Changes in Protein Synthesis Induced by Chilling in Tomato Chloroplasts

To find out the effect of low temperature on the regulation of tomato chloroplast genes, the optimization of the system in chloroplast protein synthesis and the identification of the changes in chloroplast protein synthesis induced by chilling were studied. Incorporation reaction occurred rapidly at the first 30 minutes and was constantly maintained after 60 minutes.
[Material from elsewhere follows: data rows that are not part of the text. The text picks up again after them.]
Curated chemical-gene interactions, Comparative Toxicogenomics Database
Organism: Solenopsis invicta

The compound results in increased activity of protein:
- HSTRPA (PMID 29445768)

Interactions in context:
- [the compound results in increased activity of HSTRPA protein] which results in increased uptake of Calcium (PMID 29445768)

Effects on cell and tissue processes:
- [[the compound results in increased activity of HSTRPA protein] which results in increased detection of chemical stimulus involved in sensory perception of pain] which results in increased behavioral response to chemical pain, in Body Regions (PMID 29445768)
- [the compound results in increased activity of HSTRPA protein] which results in increased detection of chemical stimulus involved in sensory perception of pain, in Body Regions (PMID 29445768)

Compound: caryophyllene (MeSH C024714)
EC 4.2.3.23: germacrene-A synthase

Reaction catalysed:
- (2E,6E)-farnesyl diphosphate = (+)-(R)-germacrene A + diphosphate
Other names: (+)-(10R)-germacrene A synthase; (+)-germacrene A synthase; GAS; germacrene A synthase
Comments:
- While germacrene A is an enzyme-bound intermediate in the biosynthesis of a number of phytoalexins, e.g. EC 4.2.3.9 from some species and EC 4.2.3.21, it is the sole sesquiterpenoid product formed in chicory.
Class: Lyases (EC 4.-.-.-) > Carbon-oxygen lyases (EC 4.2.-.-) > Acting on phosphates (EC 4.2.3.-)
Rhea reactions: (2E,6E)-farnesyl diphosphate = (+)-(R)-germacrene A + diphosphate (RHEA:12516)
Cofactors recorded on its proteins: Mg(2+) (10), Mn(2+) (1)
Pathways recorded on its proteins:
- Secondary metabolite biosynthesis; terpenoid biosynthesis (9)

Swiss-Prot proteins (10 in 8 organisms):
- Cichorium intybus (Chicory): Q8LSC3, Q8LSC2
- Coprinopsis cinerea (strain Okayama-7 / 130 / ATCC MYA-4618 / FGSC 9003) (Inky cap fungus) (Hormographiella aspergillata): COP3 (A8NE23)
- Helianthus annuus (Common sunflower): GAS1 (Q4U3F7), GAS2 (B0FGA9)
- Humulus lupulus (European hop): B6SCF6
- Matricaria chamomilla var. recutita (German chamomile) (Chamomilla recutita): I6QSN0
- Pogostemon cablin (Patchouli) (Mentha cablin): Q49SP5
- Tanacetum parthenium (Feverfew) (Matricaria parthenium): GAS (F8UL80)
- Xanthium strumarium (Rough cocklebur): TPS3 (A0A0D4D912)
CMP-N-acetylneuraminate + G04461 <=> CMP + G04135
KEGG reaction R06274

Equation
CMP-N-acetylneuraminate + G04461 <=> CMP + G04135

Enzymes
* (EC 2.4.99.-)
- [[Gasoline co-treated with Ethanol] results in increased abundance of [the compound co-treated with Polycyclic Aromatic Hydrocarbons]] which results in decreased expression of ARMCX1 mRNA (PMID 29432896)
- [Gasoline results in increased abundance of [the compound co-treated with Polycyclic Aromatic Hydrocarbons]] which results in decreased expression of ARMCX1 mRNA (PMID 29432896)
- [Air Pollutants results in increased abundance of the compound] which results in decreased expression of ARMCX2 mRNA (PMID 37586242)
- [Air Pollutants results in increased abundance of the compound] which results in increased expression of ARMCX2 mRNA (PMID 38156290)
- [Vehicle Emissions results in increased abundance of the compound] which results in increased expression of ARMCX2 mRNA (PMID 36877189)
- [Air Pollutants results in increased abundance of the compound] which results in decreased expression of ARMCX3 mRNA (PMID 37586242)
- [Air Pollutants results in increased abundance of the compound] which results in increased expression of ARMCX3 mRNA (PMID 38156290)
- [Vehicle Emissions results in increased abundance of the compound] which results in decreased expression of ARMCX3 mRNA (PMID 36877189)
- 2-methyl-2H-pyrazole-3-carboxylic acid (2-methyl-4-o-tolylazophenyl)amide inhibits the reaction [the compound results in decreased expression of ARMCX5 mRNA] (PMID 28655636)
- [Air Pollutants results in increased abundance of the compound] which results in decreased expression of ARNTL2 mRNA (PMID 37586242)
- [Air Pollutants results in increased abundance of the compound] which results in decreased expression of ARPC1A mRNA (PMID 37586242)
- [Air Pollutants results in increased abundance of the compound] which results in decreased expression of ARPC1B mRNA (PMID 37586242)
- [Vehicle Emissions results in increased abundance of the compound] which results in increased expression of ARPC1B mRNA (PMID 36877189)
- [Air Pollutants results in increased abundance of the compound] which results in decreased expression of ARPC2 mRNA (PMID 37586242)
- [[Gasoline co-treated with Ethanol] results in increased abundance of [the compound co-treated with Polycyclic Aromatic Hydrocarbons]] which results in increased expression of ARPC4 mRNA (PMID 29432896)
- [Air Pollutants results in increased abundance of the compound] which results in decreased expression of ARPC5 mRNA (PMID 38156290)
- [[Gasoline co-treated with 1-Butanol] results in increased abundance of [the compound co-treated with Polycyclic Aromatic Hydrocarbons]] which results in decreased expression of ARPC5 mRNA (PMID 29432896)
- [[Gasoline co-treated with 1-Butanol] results in increased abundance of [the compound co-treated with Polycyclic Aromatic Hydrocarbons]] which results in increased expression of ARPP19 mRNA (PMID 29432896)
- [Air Pollutants results in increased abundance of the compound] which results in decreased expression of ARRB1 mRNA (PMID 38156290)
- ARRB1 protein promotes the reaction [the compound affects the localization of MAPK1 protein modified form] (PMID 19337515)
- ARRB1 protein promotes the reaction [the compound affects the localization of MAPK3 protein modified form] (PMID 19337515)
- ARRB1 protein promotes the reaction [the compound results in increased expression of MMP1 mRNA polymorphism] (PMID 19337515)
- ARRB1 protein promotes the reaction [the compound results in increased secretion of MMP1 protein] (PMID 19337515)

Compound: Particulate Matter (MeSH D052638)
mmu-miR-409-3p
Mus musculus, miRTarBase

Content: experimentally tested microRNA to target interactions; genes are those of the organism named

Weak evidence from HITS-CLIP, PMID 21258322 (4):
Akna, Dixdc1, H2-Q4, Nsa2

Weak evidence from HITS-CLIP, PMID 23142080 (1):
- Zfp92 (zinc finger protein 92)

Weak evidence from HITS-CLIP, PMID 25083871 (8):
Epn3, Sms, Zfp750, Rnmt, Fbxo41, Adgrf5, Pcdh20, Grhl3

A broad optimal temperature on protein synthesis was found around 20 to $30^{\circ}C$. No difference was shown in the chloroplast protein synthesis under high light intensity (1600 ${\mu}E/m^2/s$) as well as under low light intensity (400 ${\mu}E/m^2/s$) even darkness. $K^+$, $Mg^{++}$ and ATP at an optimal concentration act as an activator, while DTT, chloramphenicol, cycloheximide, $Ca^{++}$ and inorganic phosphate act as an inhibitor in the chloroplast protein synthesis. Synthesis of 15, 55 and 60 kd chloroplast encoded stromal proteins and 18, 24, 33 and 55 kd chloroplast encoded thylakoid membrane proteins were reduced by chilling, while 17 kd chloroplast encoded stromal protein and 16 kd chloroplast encoded thylakoid membrane protein was induced by chilling. It was expected that the 55 kd stromal protein would be the large subunit of rubisco and the 33 kd thylakoid membrane protein would be the D1 protein which was drastically reduced by chilling.